GSK社が発表したキナーゼ阻害剤セット(PKIS)がCDD で入手可能になりました。Vault

2013年7月8日

GSKプロテインキナーゼ阻害剤セット(PKIS)を巡って話題になっています。

キノメブログ画像

http://kinase.com/human/kinome/ の許可を得て使用

Derek Lowe氏のIn the Pipelineブログでも述べられているように、「同社は367化合物を、結果を公開している限り、キナーゼ分野で研究を行っている学術研究者であれば誰でも利用できるようにしている...つまり、学術研究者でキナーゼ経路に興味を持っている人は、この化合物セットを絶対に見る必要があるということだ。Lowe氏が指摘したように、データセットはChEMBLのウェブサイトで公開されている。ブログ上のコメントの中には、キナーゼSARfariデータベースと新しいChEMBLデータベースが同期していないことを考えると、ChEMBLから欲しいデータを得るのは難しいと指摘するものもあった。

重要なデータへのアクセスを向上させるために、ChEMBLが提供しているPKISデータを収集し、Collaborative Drug Discovery (CDD)サイトでアクセスできるように処理しました(以前、Kinase SARfariデータベースで行ったように)。同様に、GSKとNCATSの取り組み(doi:10.1371/journal.pone.0057888)とCDDのパブリックデータポリシーの精神に則り、CDD では、研究者が共有したいと望むあらゆるSARデータを自由に公開し、さらに、データを有用なものにするためにできる限りのフォーマットを支援しています。

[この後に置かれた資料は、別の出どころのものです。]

Pathway: Drug metabolism - cytochrome P450 - Chiloscyllium plagiosum (whitespotted bambooshark)
KEGG pathway cpla00982
Organism: Chiloscyllium plagiosum (whitespotted bambooshark) (Eukaryotes > Animals > other Vertebrates > Cartilaginous fishes)
Class: Metabolism > Xenobiotics biodegradation and metabolism

[Reactions]
- Morphine (BAN) => Morphine-3-glucuronide. Morphine + UDP-glucuronate <=> Morphine-3-glucuronide + UDP (R08262, EC 2.4.1.17). Catalysed by glucuronosyltransferase: 122556861, 122540942, 122540943, 122540944, 122540945, 122540946, 122540948, 122551392, 122551393, ugt2a5 (122565115), 122542355.
- Morphine (BAN) => Morphine-6-glucuronide. Morphine + UDP-glucuronate <=> Morphine-6-glucuronide + UDP (R08263, EC 2.4.1.17). Catalysed by glucuronosyltransferase: 122556861, 122540942, 122540943, 122540944, 122540945, 122540946, 122540948, 122551392, 122551393, ugt2a5, 122542355.
- Codeine (USP) => Codeine-6-glucuronide. UDP-glucuronate + Codeine <=> UDP + Codeine-6-glucuronide (R08261, EC 2.4.1.17). Catalysed by glucuronosyltransferase: 122556861, 122540942, 122540943, 122540944, 122540945, 122540946, 122540948, 122551392, 122551393, ugt2a5, 122542355.
- Tamoxifen (INN) => Tamoxifen N-oxide. Tamoxifen + Oxygen + NADPH + H+ <=> Tamoxifen N-oxide + NADP+ + H2O (R08266, EC 1.14.13.8). Catalysed by dimethylaniline monooxygenase (N-oxide forming) / hypotaurine monooxygenase: 122554592.
- Aldophosphamide => 4-Glutathionyl cyclophosphamide. Aldophosphamide + Glutathione <=> 4-Glutathionyl cyclophosphamide + H2O (R08280, EC 2.5.1.18). Catalysed by glutathione S-transferase: 122561263, mgst3a (122554584), 122561615, 122561616, gstt2 (122562548), 122562866, mgst2 (122539363), 122563089, mgst3b (122563643), 122558568, 122558615, gsta.1 (122541942); prostaglandin-H2 D-isomerase / glutathione transferase: 122539497; glutathione S-transferase P: 122546256, 122547755.
- Aldophosphamide => Alcophosphamide. Aldophosphamide + NADH + H+ <=> Alcophosphamide + NAD+ (R08281, EC 1.1.1.1). Catalysed by S-(hydroxymethyl)glutathione dehydrogenase / alcohol dehydrogenase: 122539510.
- 2-Phenyl-1,3-propanediol monocarbamate => 3-Carbamoyl-2-phenylpropionaldehyde. 2-Phenyl-1,3-propanediol monocarbamate + NAD+ <=> 3-Carbamoyl-2-phenylpropionaldehyde + NADH + H+ (R08306, EC 1.1.1.1). Catalysed by S-(hydroxymethyl)glutathione dehydrogenase / alcohol dehydrogenase: 122539510.
- 4-Hydroxy-5-phenyltetrahydro-1,3-oxazin-2-one => 5-Phenyl-1,3-oxazinane-2,4-dione. 4-Hydroxy-5-phenyltetrahydro-1,3-oxazin-2-one + NAD+ <=> 5-Phenyl-1,3-oxazinane-2,4-dione + NADH + H+ (R08310, EC 1.1.1.1). Catalysed by S-(hydroxymethyl)glutathione dehydrogenase / alcohol dehydrogenase: 122539510.
- Didemethylcitalopram => Citalopram aldehyde. Didemethylcitalopram + H2O + Oxygen <=> Citalopram aldehyde + Ammonia + Hydrogen peroxide (R08348, EC 1.4.3.4). Catalysed by monoamine oxidase: maoa (122555144), 122557182.
- Citalopram aldehyde => Citalopram propionic acid. Citalopram aldehyde + H2O + Oxygen <=> Citalopram propionic acid + Hydrogen peroxide (R08349, EC 1.2.3.1). Catalysed by aldehyde oxidase: 122551442.
- Demethylcitalopram => Citalopram aldehyde. Demethylcitalopram + Oxygen + H2O <=> Citalopram aldehyde + Methylamine + Hydrogen peroxide (R08347, EC 1.4.3.4). Catalysed by monoamine oxidase: maoa, 122557182.
- Citalopram (USP/INN) => Citalopram aldehyde. Citalopram + Oxygen + H2O <=> Citalopram aldehyde + Dimethylamine + Hydrogen peroxide (R08346, EC 1.4.3.4). Catalysed by monoamine oxidase: maoa, 122557182.

[Compounds on the map]
Acrolein; Morphine; Hydroxytamoxifen; Codeine; Chloroacetaldehyde; Carbamazepine; Ifosfamide; Lidocaine; Tamoxifen; Methadone; Valproic acid; Oxcarbazepine; 10-Hydroxycarbazepine; Dihydroxycarbazepine; Carbamazepine-10,11-epoxide; Felbamate; Citalopram; 4-Hydroxycyclophosphamide; 4-Ketocyclophosphamide; Aldophosphamide; Carboxyphosphamide; Phosphoramide mustard; Cyclophosphamide; Levomethadyl acetate; 2,6-Dimethylaniline; 4-Glutathionyl cyclophosphamide; Normorphine; alpha-Hydroxytamoxifen; Tamoxifen N-oxide; N-Desmethyltamoxifen; Endoxifen; N,N-Didesmethyltamoxifen; alpha-Hydroxy-N-desmethyltamoxifen; Dechloroethylcyclophosphamide; Alcophosphamide; Nornitrogen mustard; 4-Hydroxyifosfamide; 4-Ketoifosfamide; 2-Dechloroethylifosfamide; Aldoifosfamide; Carboxyifosfamide; Alcoifosfamide; Isophosphoramide mustard; 3-Hydroxylidocaine; Monoethylglycinexylidide; Glycinexylidide; 4-Hydroxy-2,6-dimethylaniline; 2-Amino-3-methylbenzoate; 3-Hydroxymonoethylglycinexylidide; Norcodeine; Codeine-6-glucuronide; Morphine-6-glucuronide; 2-Hydroxyfelbamate; p-Hydroxyfelbamate; 2-Phenyl-1,3-propanediol monocarbamate; 3-Carbamoyl-2-phenylpropionaldehyde; 3-Carbamoyl-2-phenylpropionic acid; Atropaldehyde; 4-Hydroxy-5-phenyltetrahydro-1,3-oxazin-2-one; 5-Phenyl-1,3-oxazinane-2,4-dione; 2-Hydroxycarbamazepine; 3-Hydroxycarbamazepine; 2,3-Dihydroxycarbamazepine; 2-Hydroxyiminostilbene; 2H-Dibenz[b,f]azepin-2-one; Carbamazepine-o-quinone; Citalopram N-oxide; Demethylcitalopram; Didemethylcitalopram; Citalopram propionic acid; Citalopram aldehyde; Morphine-3-glucuronide; 2-n-Propyl-4-pentenoic acid; 4-Hydroxyvalproic acid; 5-Hydroxyvalproic acid; 3-Hydroxyvalproic acid; 3-Oxovalproic acid; 2-n-Propyl-2-pentenoic acid; 2-n-Propyl-3-pentenoic acid; 2-n-Propyl-4-oxopentanoic acid; 2-Propyl-2,4-pentadienoic acid; 2-Propylsuccinic acid; 2-Propylglutaric acid; 2-Ethylidene-1,5-dimethyl-3,3-diphenylpyrrolidine; 2-Ethyl-5-methyl-3,3-diphenyl-1-pyrroline; L-alpha-Acetyl-N-normethadol; L-alpha-Acetyl-N,N-dinormethadol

CDD に移行したことで、より「医学者」が利用しやすい形でデータを利用できるようになりました。また、データセットを整理しました。例えば、実際には364の化合物しかありません(重複しているものは、同じ分子の塩の形や別の名前によるものです)。また、可能な限りターゲット名を正規化しました(例えば、UNCのデータセットでは、キナーゼIKKA、IKKB、IKKEをIKK-alpha、IKK-beta、IKK-epsilonと呼んでいました)。我々が完璧というわけではありません...我々のデータセットへの修正もよろしくお願いします。

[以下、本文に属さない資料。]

18. 2-Acyl-sn-glycero-3-phosphoglycerol (n-C18:1) transporter via facilitated diffusion (periplasm) (2AGPG181tipp)
   2-Acyl-sn-glycero-3-phosphoglycerol (n-C18:1) [periplasm] -> 2-Acyl-sn-glycero-3-phosphoglycerol (n-C18:1) [cytosol]

19. 4-hydroxybenzoaldehyde transport in via proton symport  (periplasm) (4HBALDt2pp)
   H+ [periplasm] + 4-Hydroxybenzaldehyde [periplasm] -> H+ [cytosol] + 4-Hydroxybenzaldehyde [cytosol]

20. 4 hydroxyphenylacetate transport in via proton symport periplasm (4HOXPACt2pp)
   H+ [periplasm] + 4-Hydroxyphenylacetate [periplasm] -> H+ [cytosol] + 4-Hydroxyphenylacetate [cytosol]
   Genes: WP_072361753.1

21. 5-Dehydro-D-gluconate transport via proton symport, reversible (periplasm) (5DGLCNt2rpp)
   5-Dehydro-D-gluconate [periplasm] + H+ [periplasm] <-> 5-Dehydro-D-gluconate [cytosol] + H+ [cytosol]
   Genes: WP_072359186.1

22. Acetate reversible transport via proton symport (periplasm) (ACt2rpp)
   Acetate [periplasm] + H+ [periplasm] <-> Acetate [cytosol] + H+ [cytosol]
   Genes: WP_072360654.1

23. 2-oxoglutarate reversible transport via symport (periplasm) (AKGt2rpp)
   2-Oxoglutarate [periplasm] + H+ [periplasm] <-> 2-Oxoglutarate [cytosol] + H+ [cytosol]
   Genes: WP_072359083.1

24. D-alanyl-D-alanine (DalaDala) transport via ABC system (periplasm) (ALAALAabcpp)
   ATP [cytosol] + H2O [cytosol] + D-Alanyl-D-alanine [periplasm] -> ADP [cytosol] + D-Alanyl-D-alanine [cytosol] + H+ [cytosol] + Phosphate [cytosol]

25. L-arabinose transport via proton antiport (periplasm) (ARBt3ipp)
   L-Arabinose [cytosol] + H+ [periplasm] -> H+ [cytosol] + L-Arabinose [periplasm]
   Genes: WP_072362443.1 or WP_072363663.1

26. Arsenite transporter via sodium antiport (periplasm) (ASO3t4pp)
   Arsenite [cytosol] + Sodium [periplasm] -> Sodium [cytosol] + Arsenite [periplasm]
   Genes: WP_072364160.1

27. Aspartate transport via proton symport (2 H) (periplasm) (ASPt2_2pp)
   L-Aspartate [periplasm] + 2 H+ [periplasm] -> L-Aspartate [cytosol] + 2 H+ [cytosol]
   Genes: WP_072357855.1 or WP_072360654.1

28. L-aspartate transport in via proton symport (periplasm) (ASPt2pp)
   L-Aspartate [periplasm] + H+ [periplasm] -> L-Aspartate [cytosol] + H+ [cytosol]
   Genes: WP_072360654.1

29. Benzaldehyde transport in via proton symport (periplasm) (BZALt2pp)
   H+ [periplasm] + Benzaldehyde [periplasm] -> H+ [cytosol] + Benzaldehyde [cytosol]

30. Benzoate transport in via proton symport (periplasm) (BZt1pp)
   H+ [periplasm] + Benzoate [periplasm] -> H+ [cytosol] + Benzoate [cytosol]
   Genes: WP_072360654.1

31. L-Cysteinylglycine (Cys-Gly) transport via ABC system (periplasm) (CGLYabcpp)
   ATP [cytosol] + H2O [cytosol] + Cys-Gly [periplasm] -> ADP [cytosol] + Cys-Gly [cytosol] + H+ [cytosol] + Phosphate [cytosol]

32. CO2 transporter via diffusion (periplasm) (CO2tpp)
   CO2 [periplasm] <-> CO2 [cytosol]
   Genes: spontaneous

33. L-cysteine export via facilitated transport (CYStpp)
   L-Cysteine [cytosol] -> L-Cysteine [periplasm]
   Genes: WP_072360544.1

34. D-alanine transport in via proton symport (periplasm) (DALAt2pp)
   D-Alanine [periplasm] + H+ [periplasm] -> D-Alanine [cytosol] + H+ [cytosol]

35. D-arabinose transport via proton antiport (periplasm) (DARBt3ipp)
   H+ [periplasm] + D Arabinose [cytosol] -> H+ [cytosol] + D Arabinose [periplasm]
   Genes: WP_072363663.1 or WP_072364666.1

36. Ethanol reversible transport via diffusion (periplasm) (ETOHtrpp)
   Ethanol [periplasm] <-> Ethanol [cytosol]
   Genes: spontaneous

37. Enterochelin transport2 via ABC system periplasm (FEENTER2tpp)
   ATP [cytosol] + Enterochelin [cytosol] + H2O [cytosol] -> ADP [cytosol] + H+ [cytosol] + Phosphate [cytosol] + Enterochelin [periplasm]
   Genes: WP_072365286.1

38. Enterochelin transport (secretion) (FEENTERtpp)
   Enterochelin [cytosol] + H+ [periplasm] -> H+ [cytosol] + Enterochelin [periplasm]
   Genes: WP_072359885.1 or WP_072365206.1

39. L-fucose transport via proton symport (periplasm) (FUCtpp)
   L-Fucose [periplasm] + H+ [periplasm] <-> L-Fucose [cytosol] + H+ [cytosol]
   Genes: WP_072359803.1

40. Fumarate transport via proton symport (2 H) (periplasm) (FUMt2_2pp)
   Fumarate [periplasm] + 2 H+ [periplasm] -> Fumarate [cytosol] + 2 H+ [cytosol]
   Genes: WP_072357855.1 or WP_072360654.1

41. D-galactose transport via ABC system (periplasm) (GALabcpp), EC 3.6.3.17
   ATP [cytosol] + H2O [cytosol] + D-Galactose [periplasm] -> ADP [cytosol] + D-Galactose [cytosol] + H+ [cytosol] + Phosphate [cytosol]

42. D-galacturonate transport via proton symport, reversible (periplasm) (GALURt2rpp)
   D-Galacturonate [periplasm] + H+ [periplasm] <-> D-Galacturonate [cytosol] + H+ [cytosol]
   Genes: WP_072362737.1

43. D-gluconate transport via proton symport, reversible (periplasm) (GLCNt2rpp)
   D-Gluconate [periplasm] + H+ [periplasm] <-> D-Gluconate [cytosol] + H+ [cytosol]
   Genes: WP_072359186.1

44. D-glucose transport in via proton symport (periplasm) (GLCt2pp)
   D-Glucose [periplasm] + H+ [periplasm] -> D-Glucose [cytosol] + H+ [cytosol]
   Genes: WP_072359404.1

45. D-glucuronate transport via proton symport, reversible (periplasm) (GLCURt2rpp)
   D-Glucuronate [periplasm] + H+ [periplasm] <-> D-Glucuronate [cytosol] + H+ [cytosol]
   Genes: WP_072362737.1

46. L-glutamate transport via proton symport, reversible (periplasm) (GLUt2rpp)
   L-Glutamate [periplasm] + H+ [periplasm] <-> L-Glutamate [cytosol] + H+ [cytosol]
   Genes: WP_072360654.1

47. Glycerol-3-phosphate : phosphate antiporter (periplasm) (GLYC3Pt6pp)
   Phosphate [cytosol] + Glycerol 3-phosphate [periplasm] -> Glycerol 3-phosphate [cytosol] + Phosphate [periplasm]

48. Glycerol transport via channel (periplasm) (GLYCtpp)
   Glycerol [cytosol] <-> Glycerol [periplasm]
   Genes: spontaneous

49. Glutathione export via ABC system (cytoplasm to periplasm) (GTHRDabc2pp)
   ATP [cytosol] + Reduced glutathione [cytosol] + H2O [cytosol] -> ADP [cytosol] + H+ [cytosol] + Phosphate [cytosol] + Reduced glutathione [periplasm]
   Genes: WP_072363427.1

50. H2O transport via diffusion (periplasm) (H2Otpp)
   H2O [periplasm] <-> H2O [cytosol]
   Genes: spontaneous

51. Hydrogen transport diffusion (periplasm) (H2tpp)
   H2 [periplasm] <-> H2 [cytosol]
   Genes: spontaneous

52. L-idonate transport via proton symport, reversible (periplasm) (IDONt2rpp), EC 3.6.3
   H+ [periplasm] + L-Idonate [periplasm] <-> H+ [cytosol] + L-Idonate [cytosol]
   Genes: WP_072359186.1

53. Na+/myo-inositol symporter (periplasm) (INOSTt4pp)
   Myo-Inositol [periplasm] + Sodium [periplasm] -> Myo-Inositol [cytosol] + Sodium [cytosol]
   Genes: WP_072357342.1 or WP_072359928.1 or WP_072364787.1

54. KDO(2)-lipid IV A transport via ABC system (periplasm) (K2L4Aabcpp)
   ATP [cytosol] + H2O [cytosol] + KDO(2)-lipid IV(A) [cytosol] -> ADP [cytosol] + H+ [cytosol] + Phosphate [cytosol] + KDO(2)-lipid IV(A) [periplasm]
   Genes: WP_072358389.1 or WP_072364036.1

55. Lactose transport via proton aniport (periplasm) (LCTSt3ipp)
   Lactose [cytosol] + H+ [periplasm] -> H+ [cytosol] + Lactose [periplasm]
   Genes: WP_072362443.1 or WP_072363663.1

56. L-Lyxose transport via proton symport (periplasm) (LYXt2pp)
   H+ [periplasm] + L-Lyxose [periplasm] -> H+ [cytosol] + L-Lyxose [cytosol]
   Genes: WP_072357296.1

57. Malate transport via proton symport (2 H) (periplasm) (MALt2_2pp)
   2 H+ [periplasm] + L-Malate [periplasm] -> 2 H+ [cytosol] + L-Malate [cytosol]
   Genes: WP_072357855.1 or WP_072360654.1

58. Methanol reversible transport via diffusion (periplasm) (MEOHtrpp)
   Methanol [periplasm] <-> Methanol [cytosol]
   Genes: spontaneous

59. Ammonium transport out via K+ antiport (periplasm) (NH4t4pp)
   Potassium [cytosol] + Ammonium [periplasm] -> Ammonium [cytosol] + Potassium [periplasm]
   Genes: WP_072358638.1

60. Nitrate transport in via proton symport (periplasm) (NO3t2pp)
   H+ [periplasm] + Nitrate [periplasm] -> H+ [cytosol] + Nitrate [cytosol]
   Genes: WP_072362187.1

61. Oxalate:Formate antiporter (periplasm) (OXFOt4pp)
   Formate [cytosol] + Oxalate [periplasm] <-> Oxalate [cytosol] + Formate [periplasm]
   Genes: WP_072363731.1

62. Phosphatidate transport via ABC system (n-C12:0, periplasm) (PA120abcpp)
   ATP [cytosol] + H2O [cytosol] + 1,2-didodecanoyl-sn-glycerol 3-phosphate [cytosol] -> ADP [cytosol] + H+ [cytosol] + Phosphate [cytosol] + 1,2-didodecanoyl-sn-glycerol 3-phosphate [periplasm]
   Genes: WP_072358389.1 or WP_072364036.1 or WP_083571380.1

要約すると、225のターゲットに対して0.1mMと1mMでテストされた364の化合物があります。CDD に精通している方のために、データは2つのプロジェクトで公開されています。1つ目のプロジェクト(MultiProtocol)では、各ターゲットが個別のプロトコルとして掲載されています。そのため、化合物の構造(または下部構造)やターゲット名で検索することができます。直列のプロジェクト(OneProtocol)では、プロトコルは1つだけですが、226のターゲットが1つのリードアウトに掲載されています(そのフォーマットを好むお客様のために)。

いずれにしても、この素晴らしいデータセットは別の形で公開されています。ご参考になれば幸いです。

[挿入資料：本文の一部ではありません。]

Organism: Chenopodium quinoa
Source: MapMan bin assignment (MapMan store resource 546)

Genes assigned to this bin (2):
- aur62029246-ra
- aur62034219-ra

MapMan bin: Protein biosynthesis > organelle machinery > plastidial ribosome biogenesis > large ribosomal subunit proteome > component uL24c
Identifier: 17.6.2.2.22
Parent terms: is a Protein biosynthesis > organelle machinery > plastidial ribosome biogenesis > large ribosomal subunit proteome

このブログは、CDD Vault コミュニティのメンバーが執筆しています。CDD Vault は、プライベートおよび外部の生物学的・化学的データを安全に管理する、ホスト型の創薬インフォマティクス・プラットフォームです。化学物質の登録構造活性相関、化学物質のインベントリ、電子ラボノート機能などのコア機能を提供しています。化学物質の登録、構造活性相関、化学物質のインベントリ電子ラボノート機能などのコア機能を提供しています。